What’s wrong with us?

“What’s wrong with us?  An institution that continues to deny and gets away with it.  Why isn’t a school’s commitment to the well being of its children something we demand?  Why isn’t it a tort for a Board of a school to lie to an alumnus about past behavior?  Who is worse?  I think the denier.”

Watch Martin Guggenheim on video — law professor and nationally recognized expert in the field of children and law — from the NYU panel on child abuse, chaired by Judge Snyder, Oct 21st, 2014:   http://ustre.am/_3FQVt:2npw

 

Rob Hollander, HM alumnus, wrote:

I spoke to a Horace Mann board member after the panel last night, but I failed to convey to him my concerns that first drew me to meet with alumni.
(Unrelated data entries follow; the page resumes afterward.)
One subsystem of 1307444.5 (emmamglass/Bacterial_Pathogens_GENRE_Database), a genome-scale metabolic model of Fusobacterium hwasookii ChDC F300: 5 reactions and 12 genes.
The model file names no subsystems; reactions are grouped by the subsystem or pathway that their identifiers have in BiGG, VMH, KEGG or MetaCyc.

- N-Succinyl-L-2,6-diaminopimelate + H2O ⇌ Succinate + LL-2,6-Diaminopimelate in the cytosol. N-Succinyl-LL-2,6-diaminoheptanedioate amidohydrolase (EC 3.5.1.18), encoded by fhw:RN87_10250 or lsp:Bsph_1810 or abri:DFR85_12490.
- LL-2,6-Diaminopimelate ⇌ meso-2,6-Diaminopimelate in the cytosol. DAPE (EC 5.1.1.7), encoded by egv:EGCR1_14060.
- ATP + meso-2,6-Diaminopimelate + UDP-N-acetylmuramoyl-L-alanyl-D-glutamate → UDP-N-acetylmuramoyl-L-alanyl-D-gamma-glutamyl-meso-2-6-diaminopimelate + ADP + Phosphate + H+ in the cytosol. Udp-N-Acetylmuramoyl-L-Alanyl-D-Glutamate:(L)-Meso-2,6-Diaminoheptanedioate Gamma-Ligase (Adp-Forming) (EC 6.3.2.13), encoded by fhw:RN87_09440 or smur:BWP33_05770.
- Ala-Ala + UDP-N-acetylmuramoyl-L-alanyl-D-gamma-glutamyl-meso-2-6-diaminopimelate + ATP ⇌ UDP-N-acetylmuramoyl-L-alanyl-D-glutamyl-6-carboxy-L-lysyl-D-alanyl- D-alanine + ADP + Phosphate + H+ in the cytosol. UDP-N-acetylmuramoyl-L-alanyl-D-glutamyl-meso-2,6-diaminopimeloyl-D-alanyl-D-alanine synthetase (EC 6.3.2.10, 6.3.2.15), encoded by hmo:HM1_1592 or slac:SKTS_14590 or halk:CUU95_12670 or fhw:RN87_04485.
- L-2-Aminoadipate + 2-Oxoglutarate ⇌ 2-Oxoadipate + L-Glutamate in the cytosol. 2-Aminoadipic Aminotransferase (EC 2.6.1.39), encoded by ful:C4N20_08565 or clj:CLJU_c29430.

Subsystem: Lysine biosynthesis
[Further reactions]
  Acetyl-CoA => Malonyl-CoA. ATP + Acetyl-CoA + HCO3- <=> ADP + Orthophosphate + Malonyl-CoA (R00742, EC 6.4.1.2). Catalysed by acetyl-CoA carboxylase, biotin carboxylase subunit: accC (D4L85_17805); acetyl-CoA carboxylase carboxyl transferase subunit alpha: D4L85_22640; acetyl-CoA carboxylase carboxyl transferase subunit beta: D4L85_06525; acetyl-CoA carboxylase biotin carboxyl carrier protein: accB (D4L85_17810).
  Crotonoyl-CoA <=> (S)-3-Hydroxybutanoyl-CoA. (S)-3-Hydroxybutanoyl-CoA <=> Crotonoyl-CoA + H2O (R03026, EC 4.2.1.150). Catalysed by short-chain-enoyl-CoA hydratase: D4L85_11750.
  (S)-3-Hydroxybutanoyl-CoA <=> Acetoacetyl-CoA. (S)-3-Hydroxybutanoyl-CoA + NAD+ <=> Acetoacetyl-CoA + NADH + H+ (R01975, EC 1.1.1.35). Catalysed by 3-hydroxyacyl-CoA dehydrogenase: D4L85_08615.
  Acetoacetyl-CoA <=> Acetyl-CoA. 2 Acetyl-CoA <=> CoA + Acetoacetyl-CoA (R00238, EC 2.3.1.9). Catalysed by acetyl-CoA C-acetyltransferase: D4L85_15055, D4L85_27940.
  (2S)-Ethylmalonyl-CoA <=> (2R)-Ethylmalonyl-CoA (R09979, EC 5.1.99.1). Catalysed by methylmalonyl-CoA/ethylmalonyl-CoA epimerase: mce.
  Coenzyme M 7-mercaptoheptanoylthreonine-phosphate heterodisulfide => Coenzyme B + Coenzyme M. Coenzyme M 7-mercaptoheptanoylthreonine-phosphate heterodisulfide + Dihydromethanophenazine <=> Coenzyme B + Coenzyme M + Methanophenazine (R04540, EC 1.8.98.1). Catalysed by heterodisulfide reductase subunit D: D4L85_08130.
  Acetate => Acetyl-CoA. ATP + Acetate + CoA <=> AMP + Diphosphate + Acetyl-CoA (R00235, EC 6.2.1.1). Catalysed by acetyl-CoA synthetase: acs (D4L85_11530).
  10-Formyltetrahydrofolate => 5,10-Methenyltetrahydrofolate. 5,10-Methenyltetrahydrofolate + H2O <=> 10-Formyltetrahydrofolate + H+ (R01655, EC 3.5.4.9). Catalysed by methylenetetrahydrofolate dehydrogenase (NADP+) / methenyltetrahydrofolate cyclohydrolase: D4L85_03820.
  5,10-Methenyltetrahydrofolate => 5,10-Methylenetetrahydrofolate. 5,10-Methylenetetrahydrofolate + NADP+ <=> 5,10-Methenyltetrahydrofolate + NADPH (R01220, EC 1.5.1.5). Catalysed by methylenetetrahydrofolate dehydrogenase (NADP+) / methenyltetrahydrofolate cyclohydrolase: D4L85_03820.
  5,10-Methylenetetrahydrofolate => 5-Methyltetrahydrofolate. 5-Methyltetrahydrofolate + NAD+ <=> 5,10-Methylenetetrahydrofolate + NADH + H+ (R07168, EC 1.5.1.54). Catalysed by methylenetetrahydrofolate reductase (NADH): metF (D4L85_20690).
  Oxaloacetate => Phosphoenolpyruvate. ATP + Oxaloacetate <=> ADP + Phosphoenolpyruvate + CO2 (R00341, EC 4.1.1.49). Catalysed by phosphoenolpyruvate carboxykinase (ATP): pckA (D4L85_22895).
  (S)-Malate <=> Pyruvate + CO2. (S)-Malate + NADP+ <=> Pyruvate + CO2 + NADPH + H+ (R00216, EC 1.1.1.40). Catalysed by malate dehydrogenase (oxaloacetate-decarboxylating)(NADP+): D4L85_11700.
  L-Serine => O-Acetyl-L-serine. L-Serine + Acetyl-CoA <=> O-Acetyl-L-serine + CoA (R00586, EC 2.3.1.30). Catalysed by serine O-acetyltransferase: D4L85_20880.
  D-Ribose 5-phosphate <=> 5-Phospho-alpha-D-ribose 1-diphosphate. ATP + D-Ribose 5-phosphate <=> AMP + 5-Phospho-alpha-D-ribose 1-diphosphate (R01049, EC 2.7.6.1). Catalysed by ribose-phosphate pyrophosphokinase: prs (D4L85_23405), D4L85_29770.
  2-Oxoglutarate <=> L-Glutamate. L-Glutamate + NADP+ + H2O <=> 2-Oxoglutarate + Ammonia + NADPH + H+ (R00248, EC 1.4.1.3). Catalysed by glutamate dehydrogenase (NAD(P)+): D4L85_06775.
  Pyruvate => Acetyl-CoA. Pyruvate + CoA + NAD+ <=> Acetyl-CoA + CO2 + NADH + H+ (R00209, EC 1.2.1.104). Catalysed by pyruvate dehydrogenase E1 component subunit alpha: pdhA (D4L85_11950); pyruvate dehydrogenase E1 component subunit beta: D4L85_17655; dihydrolipoyl dehydrogenase: lpdA, D4L85_29455; pyruvate dehydrogenase E2 component (dihydrolipoyllysine-residue acetyltransferase): D4L85_27110.
  (S)-3-Hydroxybutanoyl-CoA <=> Acetoacetyl-CoA. (S)-3-Hydroxybutanoyl-CoA + NADP+ <=> Acetoacetyl-CoA + NADPH + H+ (R01976, EC 1.1.1.157). Catalysed by 3-hydroxybutyryl-CoA dehydrogenase: D4L85_09195, D4L85_11265, D4L85_25080.
  D-Glyceraldehyde 3-phosphate => 3-Phospho-D-glycerate. D-Glyceraldehyde 3-phosphate + NADP+ + H2O <=> 3-Phospho-D-glycerate + NADPH + H+ (R01058, EC 1.2.1.9). Catalysed by glyceraldehyde-3-phosphate dehydrogenase (NADP+): D4L85_11660.
  2-Oxoglutarate => Succinyl-CoA. 2-Oxoglutarate + CoA + NAD+ <=> Succinyl-CoA + CO2 + NADH + H+ (R08549, EC 1.2.1.105). Catalysed by 2-oxoglutarate dehydrogenase E1 component: D4L85_06495; dihydrolipoyl dehydrogenase: lpdA, D4L85_29455; 2-oxoglutarate dehydrogenase E2 component (dihydrolipoamide succinyltransferase): odhB, D4L85_14470.
  alpha-D-Glucose 6-phosphate <=> beta-D-Fructose 6-phosphate (R02740, EC 5.3.1.9). Catalysed by glucose-6-phosphate isomerase: D4L85_25965.
  L-Serine => Ammonia + Pyruvate. L-Serine <=> Pyruvate + Ammonia (R00220, EC 4.3.1.17, 4.3.1.19). Catalysed by L-serine dehydratase: sdaAA (D4L85_06330), sdaAB (D4L85_28145); threonine dehydratase: D4L85_09475, D4L85_13185, D4L85_17890.
  D-Gluconic acid => 6-Phospho-D-gluconate. ATP + D-Gluconic acid <=> ADP + 6-Phospho-D-gluconate (R01737, EC 2.7.1.12). Catalysed by gluconokinase: D4L85_31330.
  Links beta-D-Glucose and D-Glucono-1,5-lactone. beta-D-Glucose + NAD+ <=> D-Glucono-1,5-lactone + NADH + H+ (R01520, EC 1.1.1.47). Catalysed by glucose 1-dehydrogenase: D4L85_07070, D4L85_18620.
  D-Glucono-1,5-lactone => D-Gluconic acid. D-Glucono-1,5-lactone + H2O <=> D-Gluconic acid (R01519, EC 3.1.1.17). Catalysed by gluconolactonase: D4L85_16830, D4L85_24295, D4L85_30005.
  Links beta-D-Glucose and D-Glucono-1,5-lactone. beta-D-Glucose + NADP+ <=> D-Glucono-1,5-lactone + NADPH + H+ (R01521, EC 1.1.1.47). Catalysed by glucose 1-dehydrogenase: D4L85_07070, D4L85_18620.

Those concerns have not been resolved. They’re about the role of institutions, not about abusers.

I believe abusers will always be among us. The burden of protection, prevention and punishment lies on institutions. Most of us, maybe all of us, have hurt someone and even seduced someone in some way, sensing those who are available and vulnerable to us. We’ve all abused someone in some inconsequential way and who knows how far those consequences reach. I don’t mean to diminish what the abusers at HM did, just to say that abuse is human and will be with us; it’s for institutions to curb it. Teachers should respect their professional ethics; some won’t; HM should have enforced it — that’s what an administration is for. So I blame the institution for what happened more than the abusers who took advantage of an administration that allowed them their breaches.

More important than blame, however, is achieving a sense of justice for the wronged. Here I don’t think the abuser can do much. “Sorry, I was wrong” doesn’t make up for years of suffering and pain. Apologies may redeem the abuser, but not the wronged, and to see the abuser redeemed adds confusing feelings that may not be helpful at all.

Institutions can go much further. Institutions have the weight of authority and public legitimacy. When that weight is shifted onto the scale of the wronged and against the wrong-doer, especially if the wrong-doer comes from the ranks of the institution itself, the wronged is given a support of authority that no one else can give. That support is the sense of justice. Only authority can give that sense. It’s the father standing with the wronged child with his arm around his shoulder to say, “You were right; I know you were right; what they did was wrong, and I was wrong to allow it.” It’s full validation and respect.

So long as the school protects the trustees who knew about the abuse, the school sides with the abusers. That is to give the weight of the institution to injustice, which wrongs the wronged once again. Surely this is why survivors remain discontent with the current board of trustees.

Shifting to full validation has not yet happened at HM. Abuse deserves condemnation, but to me all the condemnation of abusers is incidental to what really matters — the institutional role, institutional betrayal, institutional justice. What matters is that the school publicly take full responsibility for its past and say publicly, “We failed. We abused you. We were wrong” That’s what an independent investigation is really all about. It’s a confession, a full confession to validate the survivors.

As an alumnus I also feel I have a role in giving a sense of justice by saying this whenever I can to validate the survivors and side with them for justice’ sake. I wish I had done more.